**EXERCISE DETAILS**:
Pull out of the data below the stretch of lines bounded by the one containing "CEP55 CERK CERS6" and the one containing "CYB5B CYP1B1 CYP20A1", both bounds included, unchanged.

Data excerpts
○ ○ ○

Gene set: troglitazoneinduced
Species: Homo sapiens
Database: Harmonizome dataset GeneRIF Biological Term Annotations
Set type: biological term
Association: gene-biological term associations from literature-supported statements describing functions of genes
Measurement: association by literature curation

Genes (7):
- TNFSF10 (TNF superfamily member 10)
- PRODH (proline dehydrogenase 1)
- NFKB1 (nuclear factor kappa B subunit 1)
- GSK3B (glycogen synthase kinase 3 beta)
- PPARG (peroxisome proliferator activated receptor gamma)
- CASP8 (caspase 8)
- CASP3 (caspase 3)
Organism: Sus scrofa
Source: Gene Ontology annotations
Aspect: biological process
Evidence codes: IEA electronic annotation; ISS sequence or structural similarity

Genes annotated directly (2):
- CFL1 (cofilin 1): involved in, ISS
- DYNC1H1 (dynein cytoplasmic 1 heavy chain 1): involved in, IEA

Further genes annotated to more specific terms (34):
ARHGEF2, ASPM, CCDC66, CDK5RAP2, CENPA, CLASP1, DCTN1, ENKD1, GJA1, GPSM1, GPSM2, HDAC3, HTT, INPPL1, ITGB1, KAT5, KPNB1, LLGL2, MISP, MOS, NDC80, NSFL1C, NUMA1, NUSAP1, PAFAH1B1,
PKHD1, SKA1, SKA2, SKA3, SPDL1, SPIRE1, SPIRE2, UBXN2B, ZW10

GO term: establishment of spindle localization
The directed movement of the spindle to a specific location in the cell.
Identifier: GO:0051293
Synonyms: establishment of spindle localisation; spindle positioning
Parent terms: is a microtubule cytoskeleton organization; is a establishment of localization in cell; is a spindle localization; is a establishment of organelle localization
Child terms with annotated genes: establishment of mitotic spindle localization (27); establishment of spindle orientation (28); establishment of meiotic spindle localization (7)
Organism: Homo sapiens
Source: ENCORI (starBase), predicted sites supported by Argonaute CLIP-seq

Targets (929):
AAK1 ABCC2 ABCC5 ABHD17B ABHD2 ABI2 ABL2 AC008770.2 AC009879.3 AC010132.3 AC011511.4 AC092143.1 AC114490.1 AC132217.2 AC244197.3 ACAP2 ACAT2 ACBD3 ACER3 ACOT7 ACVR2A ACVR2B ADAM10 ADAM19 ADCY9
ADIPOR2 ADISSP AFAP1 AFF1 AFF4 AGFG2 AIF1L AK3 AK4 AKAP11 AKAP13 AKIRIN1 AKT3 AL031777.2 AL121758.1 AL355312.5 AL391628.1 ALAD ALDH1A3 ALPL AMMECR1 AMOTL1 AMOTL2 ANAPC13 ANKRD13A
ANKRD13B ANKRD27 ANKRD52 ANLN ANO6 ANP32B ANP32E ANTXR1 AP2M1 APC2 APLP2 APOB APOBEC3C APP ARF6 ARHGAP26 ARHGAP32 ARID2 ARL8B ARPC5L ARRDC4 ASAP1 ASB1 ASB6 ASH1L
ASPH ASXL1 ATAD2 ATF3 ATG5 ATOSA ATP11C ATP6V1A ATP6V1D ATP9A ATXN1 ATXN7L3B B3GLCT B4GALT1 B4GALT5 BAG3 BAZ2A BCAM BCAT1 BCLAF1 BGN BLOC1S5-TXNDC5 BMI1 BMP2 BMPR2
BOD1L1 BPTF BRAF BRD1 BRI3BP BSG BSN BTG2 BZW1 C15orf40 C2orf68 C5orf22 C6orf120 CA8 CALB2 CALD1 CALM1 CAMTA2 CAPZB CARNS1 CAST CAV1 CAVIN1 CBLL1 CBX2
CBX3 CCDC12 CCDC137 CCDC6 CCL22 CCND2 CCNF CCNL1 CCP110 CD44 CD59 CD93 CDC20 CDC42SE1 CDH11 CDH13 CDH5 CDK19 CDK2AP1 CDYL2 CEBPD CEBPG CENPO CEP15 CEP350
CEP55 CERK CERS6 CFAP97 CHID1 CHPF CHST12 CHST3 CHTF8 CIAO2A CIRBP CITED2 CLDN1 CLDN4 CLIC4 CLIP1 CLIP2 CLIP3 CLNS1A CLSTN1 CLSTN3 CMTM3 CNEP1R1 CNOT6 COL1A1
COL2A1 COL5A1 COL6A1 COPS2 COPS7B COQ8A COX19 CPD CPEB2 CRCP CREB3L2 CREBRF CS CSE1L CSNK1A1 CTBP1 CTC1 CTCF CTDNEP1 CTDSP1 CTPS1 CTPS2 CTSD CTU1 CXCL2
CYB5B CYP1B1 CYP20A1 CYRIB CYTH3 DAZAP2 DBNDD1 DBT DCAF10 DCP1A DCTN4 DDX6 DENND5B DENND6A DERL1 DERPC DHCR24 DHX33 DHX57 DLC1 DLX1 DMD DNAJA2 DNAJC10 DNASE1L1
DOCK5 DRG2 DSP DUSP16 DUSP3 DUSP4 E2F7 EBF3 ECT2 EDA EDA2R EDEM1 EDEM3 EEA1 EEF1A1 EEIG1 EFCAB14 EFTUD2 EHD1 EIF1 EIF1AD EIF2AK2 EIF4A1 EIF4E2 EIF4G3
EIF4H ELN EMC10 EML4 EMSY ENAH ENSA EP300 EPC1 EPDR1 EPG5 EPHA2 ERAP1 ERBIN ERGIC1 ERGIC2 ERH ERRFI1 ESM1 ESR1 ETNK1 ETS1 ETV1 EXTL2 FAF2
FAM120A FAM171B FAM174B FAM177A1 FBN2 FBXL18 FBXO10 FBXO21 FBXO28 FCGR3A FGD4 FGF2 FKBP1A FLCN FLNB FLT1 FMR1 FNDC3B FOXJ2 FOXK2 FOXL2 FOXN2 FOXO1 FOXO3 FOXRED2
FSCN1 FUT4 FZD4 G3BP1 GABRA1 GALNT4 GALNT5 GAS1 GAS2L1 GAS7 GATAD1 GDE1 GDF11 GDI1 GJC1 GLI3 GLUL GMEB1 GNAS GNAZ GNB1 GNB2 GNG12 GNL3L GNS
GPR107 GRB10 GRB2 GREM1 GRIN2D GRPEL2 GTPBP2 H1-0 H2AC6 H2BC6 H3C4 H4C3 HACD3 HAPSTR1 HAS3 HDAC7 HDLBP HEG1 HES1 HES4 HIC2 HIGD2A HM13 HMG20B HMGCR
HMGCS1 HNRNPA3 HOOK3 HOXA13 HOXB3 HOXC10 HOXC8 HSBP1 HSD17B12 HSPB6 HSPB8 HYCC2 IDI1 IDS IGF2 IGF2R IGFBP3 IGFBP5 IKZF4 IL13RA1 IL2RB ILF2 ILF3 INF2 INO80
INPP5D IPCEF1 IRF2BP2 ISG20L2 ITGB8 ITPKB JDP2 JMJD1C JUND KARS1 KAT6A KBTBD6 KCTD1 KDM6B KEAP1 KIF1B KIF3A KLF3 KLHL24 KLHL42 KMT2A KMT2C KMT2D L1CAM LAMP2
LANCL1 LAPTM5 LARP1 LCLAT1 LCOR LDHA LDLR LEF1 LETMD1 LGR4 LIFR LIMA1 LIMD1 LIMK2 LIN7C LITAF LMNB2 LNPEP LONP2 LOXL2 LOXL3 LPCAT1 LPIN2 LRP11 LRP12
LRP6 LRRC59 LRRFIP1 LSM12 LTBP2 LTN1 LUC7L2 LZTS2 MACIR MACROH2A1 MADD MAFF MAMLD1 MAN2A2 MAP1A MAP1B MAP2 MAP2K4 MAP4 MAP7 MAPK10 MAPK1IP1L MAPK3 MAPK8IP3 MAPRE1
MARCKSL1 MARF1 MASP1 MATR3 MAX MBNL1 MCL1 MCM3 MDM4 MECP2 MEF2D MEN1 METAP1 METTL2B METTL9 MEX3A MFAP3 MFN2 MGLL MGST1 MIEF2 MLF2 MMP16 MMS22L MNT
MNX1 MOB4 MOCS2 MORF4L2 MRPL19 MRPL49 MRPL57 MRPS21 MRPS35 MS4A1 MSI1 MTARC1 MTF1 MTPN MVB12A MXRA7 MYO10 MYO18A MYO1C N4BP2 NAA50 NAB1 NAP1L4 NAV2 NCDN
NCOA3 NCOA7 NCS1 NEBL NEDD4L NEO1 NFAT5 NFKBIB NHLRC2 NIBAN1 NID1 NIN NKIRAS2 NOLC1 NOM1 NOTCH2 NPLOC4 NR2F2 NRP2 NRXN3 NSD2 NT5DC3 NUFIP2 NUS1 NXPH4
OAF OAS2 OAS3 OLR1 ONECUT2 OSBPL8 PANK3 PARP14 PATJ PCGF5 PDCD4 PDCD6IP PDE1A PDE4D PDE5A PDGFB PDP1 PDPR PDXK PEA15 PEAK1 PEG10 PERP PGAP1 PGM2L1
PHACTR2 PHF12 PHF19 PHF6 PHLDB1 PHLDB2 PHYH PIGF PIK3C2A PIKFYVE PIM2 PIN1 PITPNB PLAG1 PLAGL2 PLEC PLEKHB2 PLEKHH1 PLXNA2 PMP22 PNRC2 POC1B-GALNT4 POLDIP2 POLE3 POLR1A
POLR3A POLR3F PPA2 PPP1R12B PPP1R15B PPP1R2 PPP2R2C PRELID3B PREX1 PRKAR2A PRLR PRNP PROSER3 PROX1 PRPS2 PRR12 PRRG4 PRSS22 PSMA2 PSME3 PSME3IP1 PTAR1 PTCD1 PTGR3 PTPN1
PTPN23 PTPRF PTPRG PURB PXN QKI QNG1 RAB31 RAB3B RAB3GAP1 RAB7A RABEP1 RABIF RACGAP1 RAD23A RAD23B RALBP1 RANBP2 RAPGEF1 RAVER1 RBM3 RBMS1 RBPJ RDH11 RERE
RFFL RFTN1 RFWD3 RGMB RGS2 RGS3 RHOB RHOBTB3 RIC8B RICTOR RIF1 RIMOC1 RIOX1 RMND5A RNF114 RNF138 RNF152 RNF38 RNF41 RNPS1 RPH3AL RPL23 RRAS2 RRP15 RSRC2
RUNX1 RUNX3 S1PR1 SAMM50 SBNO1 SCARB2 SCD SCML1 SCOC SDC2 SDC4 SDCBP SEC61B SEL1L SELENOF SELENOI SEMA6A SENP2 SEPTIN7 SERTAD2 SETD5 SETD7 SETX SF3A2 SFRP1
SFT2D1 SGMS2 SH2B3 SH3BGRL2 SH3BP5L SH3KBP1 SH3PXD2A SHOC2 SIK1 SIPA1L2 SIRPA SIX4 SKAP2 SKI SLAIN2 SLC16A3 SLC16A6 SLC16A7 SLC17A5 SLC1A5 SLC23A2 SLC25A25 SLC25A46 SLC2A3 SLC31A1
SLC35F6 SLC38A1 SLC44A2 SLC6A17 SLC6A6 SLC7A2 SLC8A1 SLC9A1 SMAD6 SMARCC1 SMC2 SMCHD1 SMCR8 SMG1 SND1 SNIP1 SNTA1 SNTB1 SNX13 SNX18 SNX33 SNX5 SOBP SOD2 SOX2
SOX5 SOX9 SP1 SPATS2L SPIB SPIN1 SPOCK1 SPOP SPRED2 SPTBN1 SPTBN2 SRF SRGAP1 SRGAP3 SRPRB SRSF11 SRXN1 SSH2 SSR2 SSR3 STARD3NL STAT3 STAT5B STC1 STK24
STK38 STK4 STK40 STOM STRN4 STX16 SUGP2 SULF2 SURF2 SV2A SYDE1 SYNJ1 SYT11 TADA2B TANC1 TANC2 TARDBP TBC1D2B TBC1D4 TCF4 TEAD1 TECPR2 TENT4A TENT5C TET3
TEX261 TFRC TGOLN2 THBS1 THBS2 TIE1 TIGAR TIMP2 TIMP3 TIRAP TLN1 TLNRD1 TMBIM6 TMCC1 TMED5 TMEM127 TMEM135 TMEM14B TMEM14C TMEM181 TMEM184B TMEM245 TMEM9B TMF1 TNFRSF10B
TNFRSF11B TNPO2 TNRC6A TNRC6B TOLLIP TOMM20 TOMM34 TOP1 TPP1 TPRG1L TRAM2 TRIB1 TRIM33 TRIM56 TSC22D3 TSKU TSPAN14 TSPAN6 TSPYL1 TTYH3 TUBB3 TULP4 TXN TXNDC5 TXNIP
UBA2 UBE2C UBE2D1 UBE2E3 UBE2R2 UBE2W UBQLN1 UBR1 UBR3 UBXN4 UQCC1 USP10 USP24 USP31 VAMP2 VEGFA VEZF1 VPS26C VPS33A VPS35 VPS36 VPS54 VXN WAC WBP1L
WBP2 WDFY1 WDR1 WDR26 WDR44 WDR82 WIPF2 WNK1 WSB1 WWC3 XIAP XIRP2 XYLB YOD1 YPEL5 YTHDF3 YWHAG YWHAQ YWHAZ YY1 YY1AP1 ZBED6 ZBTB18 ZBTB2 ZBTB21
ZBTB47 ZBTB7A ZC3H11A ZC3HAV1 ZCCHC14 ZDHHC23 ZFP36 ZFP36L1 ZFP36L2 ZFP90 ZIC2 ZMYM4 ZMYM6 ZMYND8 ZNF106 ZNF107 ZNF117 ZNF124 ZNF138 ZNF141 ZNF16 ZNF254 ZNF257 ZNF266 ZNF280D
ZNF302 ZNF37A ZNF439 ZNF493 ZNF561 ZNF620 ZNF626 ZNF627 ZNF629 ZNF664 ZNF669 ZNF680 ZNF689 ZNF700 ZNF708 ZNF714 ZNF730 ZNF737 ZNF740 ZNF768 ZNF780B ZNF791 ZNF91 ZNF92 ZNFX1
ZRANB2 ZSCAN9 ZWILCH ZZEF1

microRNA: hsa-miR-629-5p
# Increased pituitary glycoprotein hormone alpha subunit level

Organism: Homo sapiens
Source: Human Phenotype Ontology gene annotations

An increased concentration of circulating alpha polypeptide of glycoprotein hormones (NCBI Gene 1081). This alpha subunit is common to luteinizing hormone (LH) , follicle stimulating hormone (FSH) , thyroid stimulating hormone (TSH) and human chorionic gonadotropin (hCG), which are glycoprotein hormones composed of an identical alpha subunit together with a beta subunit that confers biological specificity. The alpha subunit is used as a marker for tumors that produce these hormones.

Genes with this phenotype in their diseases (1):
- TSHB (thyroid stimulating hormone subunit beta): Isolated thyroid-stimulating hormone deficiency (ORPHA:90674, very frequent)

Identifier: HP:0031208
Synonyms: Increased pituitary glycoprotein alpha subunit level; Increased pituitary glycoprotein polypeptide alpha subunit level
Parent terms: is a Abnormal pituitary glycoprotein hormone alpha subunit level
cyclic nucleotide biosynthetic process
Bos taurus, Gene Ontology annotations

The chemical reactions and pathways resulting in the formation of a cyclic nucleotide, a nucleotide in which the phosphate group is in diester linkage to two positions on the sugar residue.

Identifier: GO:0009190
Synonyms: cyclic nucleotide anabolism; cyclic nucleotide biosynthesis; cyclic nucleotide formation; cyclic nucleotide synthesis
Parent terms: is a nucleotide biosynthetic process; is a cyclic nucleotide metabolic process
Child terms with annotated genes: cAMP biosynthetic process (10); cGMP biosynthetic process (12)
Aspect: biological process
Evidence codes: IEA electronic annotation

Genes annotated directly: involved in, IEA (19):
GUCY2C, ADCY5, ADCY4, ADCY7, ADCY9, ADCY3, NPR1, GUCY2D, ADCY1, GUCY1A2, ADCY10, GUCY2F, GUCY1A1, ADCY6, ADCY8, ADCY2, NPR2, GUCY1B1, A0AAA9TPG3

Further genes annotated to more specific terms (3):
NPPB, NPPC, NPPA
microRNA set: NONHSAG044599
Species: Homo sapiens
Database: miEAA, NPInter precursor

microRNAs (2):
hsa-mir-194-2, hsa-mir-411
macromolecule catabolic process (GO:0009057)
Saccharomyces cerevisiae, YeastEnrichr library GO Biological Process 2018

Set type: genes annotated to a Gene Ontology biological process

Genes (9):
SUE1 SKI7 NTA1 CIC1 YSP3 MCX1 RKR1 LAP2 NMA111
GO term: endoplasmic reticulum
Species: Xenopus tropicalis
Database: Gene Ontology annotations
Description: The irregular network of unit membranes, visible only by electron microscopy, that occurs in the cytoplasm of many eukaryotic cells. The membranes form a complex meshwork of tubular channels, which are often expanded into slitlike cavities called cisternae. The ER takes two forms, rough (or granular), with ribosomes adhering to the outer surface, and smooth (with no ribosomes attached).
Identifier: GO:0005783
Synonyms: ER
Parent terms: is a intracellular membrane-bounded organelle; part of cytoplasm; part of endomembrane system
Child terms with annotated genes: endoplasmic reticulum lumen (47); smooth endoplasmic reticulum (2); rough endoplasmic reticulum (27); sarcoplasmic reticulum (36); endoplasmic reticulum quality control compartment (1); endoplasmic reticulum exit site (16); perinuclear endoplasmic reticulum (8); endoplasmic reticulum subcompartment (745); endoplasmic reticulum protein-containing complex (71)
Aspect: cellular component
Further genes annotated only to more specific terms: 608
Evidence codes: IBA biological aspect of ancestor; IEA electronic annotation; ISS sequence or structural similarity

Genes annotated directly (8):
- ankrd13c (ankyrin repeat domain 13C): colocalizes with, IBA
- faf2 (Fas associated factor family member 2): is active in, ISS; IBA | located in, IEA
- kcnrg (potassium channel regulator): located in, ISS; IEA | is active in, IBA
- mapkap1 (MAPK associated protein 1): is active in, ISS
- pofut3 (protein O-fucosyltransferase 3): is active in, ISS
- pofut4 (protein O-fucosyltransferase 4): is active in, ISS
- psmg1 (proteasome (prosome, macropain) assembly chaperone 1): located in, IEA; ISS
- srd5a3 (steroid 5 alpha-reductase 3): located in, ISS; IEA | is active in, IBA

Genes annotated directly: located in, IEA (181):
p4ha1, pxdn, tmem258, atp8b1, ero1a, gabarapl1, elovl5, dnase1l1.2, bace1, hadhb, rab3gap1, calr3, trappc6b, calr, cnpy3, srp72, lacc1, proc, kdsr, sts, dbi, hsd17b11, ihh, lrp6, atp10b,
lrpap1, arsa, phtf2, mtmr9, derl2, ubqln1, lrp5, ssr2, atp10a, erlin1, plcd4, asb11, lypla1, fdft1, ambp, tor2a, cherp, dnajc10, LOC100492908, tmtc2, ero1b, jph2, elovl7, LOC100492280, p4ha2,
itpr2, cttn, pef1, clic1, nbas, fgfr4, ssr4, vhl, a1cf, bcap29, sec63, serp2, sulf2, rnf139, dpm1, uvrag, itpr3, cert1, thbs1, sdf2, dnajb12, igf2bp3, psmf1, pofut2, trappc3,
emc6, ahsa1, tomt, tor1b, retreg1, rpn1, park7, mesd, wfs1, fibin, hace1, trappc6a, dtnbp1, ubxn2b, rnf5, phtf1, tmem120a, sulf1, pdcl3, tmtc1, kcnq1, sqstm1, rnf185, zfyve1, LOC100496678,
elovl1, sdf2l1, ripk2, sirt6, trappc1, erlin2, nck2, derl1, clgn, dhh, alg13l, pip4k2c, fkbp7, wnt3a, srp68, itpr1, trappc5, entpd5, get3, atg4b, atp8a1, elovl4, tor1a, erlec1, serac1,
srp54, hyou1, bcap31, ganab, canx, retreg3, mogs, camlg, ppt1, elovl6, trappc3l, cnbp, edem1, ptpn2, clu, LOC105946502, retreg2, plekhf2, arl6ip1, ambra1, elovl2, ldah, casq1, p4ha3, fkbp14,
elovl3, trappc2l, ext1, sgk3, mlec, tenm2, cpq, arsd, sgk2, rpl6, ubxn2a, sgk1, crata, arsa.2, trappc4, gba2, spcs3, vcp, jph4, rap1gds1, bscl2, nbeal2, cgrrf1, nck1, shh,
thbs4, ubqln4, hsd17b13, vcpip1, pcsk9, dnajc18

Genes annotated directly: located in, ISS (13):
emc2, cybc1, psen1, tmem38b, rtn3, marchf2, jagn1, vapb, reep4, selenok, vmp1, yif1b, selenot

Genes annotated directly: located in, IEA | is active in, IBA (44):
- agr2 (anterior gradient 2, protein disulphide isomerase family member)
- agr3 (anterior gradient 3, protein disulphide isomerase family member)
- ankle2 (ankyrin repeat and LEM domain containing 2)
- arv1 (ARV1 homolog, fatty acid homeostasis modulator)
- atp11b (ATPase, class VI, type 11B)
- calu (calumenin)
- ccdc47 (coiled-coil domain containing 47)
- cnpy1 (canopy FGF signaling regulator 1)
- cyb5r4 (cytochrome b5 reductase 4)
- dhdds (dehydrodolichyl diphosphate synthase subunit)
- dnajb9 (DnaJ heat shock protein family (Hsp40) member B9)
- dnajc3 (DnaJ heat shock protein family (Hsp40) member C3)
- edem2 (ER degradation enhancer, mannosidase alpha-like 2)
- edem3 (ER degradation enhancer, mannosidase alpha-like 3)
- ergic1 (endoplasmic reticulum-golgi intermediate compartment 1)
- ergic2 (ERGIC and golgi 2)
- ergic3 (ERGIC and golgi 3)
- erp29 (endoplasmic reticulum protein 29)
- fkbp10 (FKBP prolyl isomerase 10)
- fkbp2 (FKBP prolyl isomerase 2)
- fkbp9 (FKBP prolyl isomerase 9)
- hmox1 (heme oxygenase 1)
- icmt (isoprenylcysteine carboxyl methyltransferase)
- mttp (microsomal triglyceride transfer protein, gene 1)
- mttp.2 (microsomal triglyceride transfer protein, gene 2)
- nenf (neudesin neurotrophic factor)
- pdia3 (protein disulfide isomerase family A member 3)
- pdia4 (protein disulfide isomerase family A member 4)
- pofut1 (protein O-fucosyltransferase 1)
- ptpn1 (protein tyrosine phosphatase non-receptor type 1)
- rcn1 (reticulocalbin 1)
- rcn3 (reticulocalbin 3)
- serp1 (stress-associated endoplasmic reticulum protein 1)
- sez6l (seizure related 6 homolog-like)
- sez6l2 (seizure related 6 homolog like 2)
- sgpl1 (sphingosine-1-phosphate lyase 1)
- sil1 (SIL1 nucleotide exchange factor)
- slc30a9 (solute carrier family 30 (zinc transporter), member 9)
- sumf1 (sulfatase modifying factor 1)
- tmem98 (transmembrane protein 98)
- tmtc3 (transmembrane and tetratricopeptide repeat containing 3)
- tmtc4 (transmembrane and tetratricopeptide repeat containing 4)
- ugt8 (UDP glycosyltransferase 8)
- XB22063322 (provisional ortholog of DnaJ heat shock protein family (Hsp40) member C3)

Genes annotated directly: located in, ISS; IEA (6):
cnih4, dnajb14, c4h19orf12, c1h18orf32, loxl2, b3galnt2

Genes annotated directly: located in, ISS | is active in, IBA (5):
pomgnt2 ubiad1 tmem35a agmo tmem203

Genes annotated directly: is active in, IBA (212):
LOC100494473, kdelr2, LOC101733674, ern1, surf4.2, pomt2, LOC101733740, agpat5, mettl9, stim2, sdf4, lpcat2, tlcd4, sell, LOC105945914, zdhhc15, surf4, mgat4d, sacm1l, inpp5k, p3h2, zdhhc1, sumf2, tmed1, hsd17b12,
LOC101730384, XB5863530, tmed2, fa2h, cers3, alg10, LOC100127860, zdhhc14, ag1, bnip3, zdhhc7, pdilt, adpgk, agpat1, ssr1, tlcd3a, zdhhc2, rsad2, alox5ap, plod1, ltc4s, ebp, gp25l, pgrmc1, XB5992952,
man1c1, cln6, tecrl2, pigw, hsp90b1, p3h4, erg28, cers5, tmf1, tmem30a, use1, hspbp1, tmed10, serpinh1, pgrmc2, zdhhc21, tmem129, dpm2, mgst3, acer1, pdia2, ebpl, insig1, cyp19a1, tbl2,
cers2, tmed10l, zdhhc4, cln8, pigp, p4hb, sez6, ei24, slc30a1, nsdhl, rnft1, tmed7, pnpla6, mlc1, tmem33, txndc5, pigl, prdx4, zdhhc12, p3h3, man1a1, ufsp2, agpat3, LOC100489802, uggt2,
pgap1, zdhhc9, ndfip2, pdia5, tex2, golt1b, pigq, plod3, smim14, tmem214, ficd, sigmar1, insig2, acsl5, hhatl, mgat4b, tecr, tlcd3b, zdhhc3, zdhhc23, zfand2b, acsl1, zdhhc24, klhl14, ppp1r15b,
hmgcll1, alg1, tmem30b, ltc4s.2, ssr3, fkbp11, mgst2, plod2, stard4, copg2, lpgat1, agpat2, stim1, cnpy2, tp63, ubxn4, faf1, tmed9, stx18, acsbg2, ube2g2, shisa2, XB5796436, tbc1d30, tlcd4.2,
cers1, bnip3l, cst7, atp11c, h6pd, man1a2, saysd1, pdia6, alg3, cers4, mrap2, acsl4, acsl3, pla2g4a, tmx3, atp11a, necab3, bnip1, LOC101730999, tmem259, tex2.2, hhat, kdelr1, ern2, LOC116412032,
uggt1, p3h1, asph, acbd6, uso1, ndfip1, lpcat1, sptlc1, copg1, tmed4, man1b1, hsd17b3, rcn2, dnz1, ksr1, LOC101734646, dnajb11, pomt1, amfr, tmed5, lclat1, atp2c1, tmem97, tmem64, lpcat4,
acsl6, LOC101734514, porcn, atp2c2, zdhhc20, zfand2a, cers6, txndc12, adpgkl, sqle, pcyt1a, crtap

○ ○ ○

**ANSWER**:
CEP55 CERK CERS6 CFAP97 CHID1 CHPF CHST12 CHST3 CHTF8 CIAO2A CIRBP CITED2 CLDN1 CLDN4 CLIC4 CLIP1 CLIP2 CLIP3 CLNS1A CLSTN1 CLSTN3 CMTM3 CNEP1R1 CNOT6 COL1A1
COL2A1 COL5A1 COL6A1 COPS2 COPS7B COQ8A COX19 CPD CPEB2 CRCP CREB3L2 CREBRF CS CSE1L CSNK1A1 CTBP1 CTC1 CTCF CTDNEP1 CTDSP1 CTPS1 CTPS2 CTSD CTU1 CXCL2
CYB5B CYP1B1 CYP20A1 CYRIB CYTH3 DAZAP2 DBNDD1 DBT DCAF10 DCP1A DCTN4 DDX6 DENND5B DENND6A DERL1 DERPC DHCR24 DHX33 DHX57 DLC1 DLX1 DMD DNAJA2 DNAJC10 DNASE1L1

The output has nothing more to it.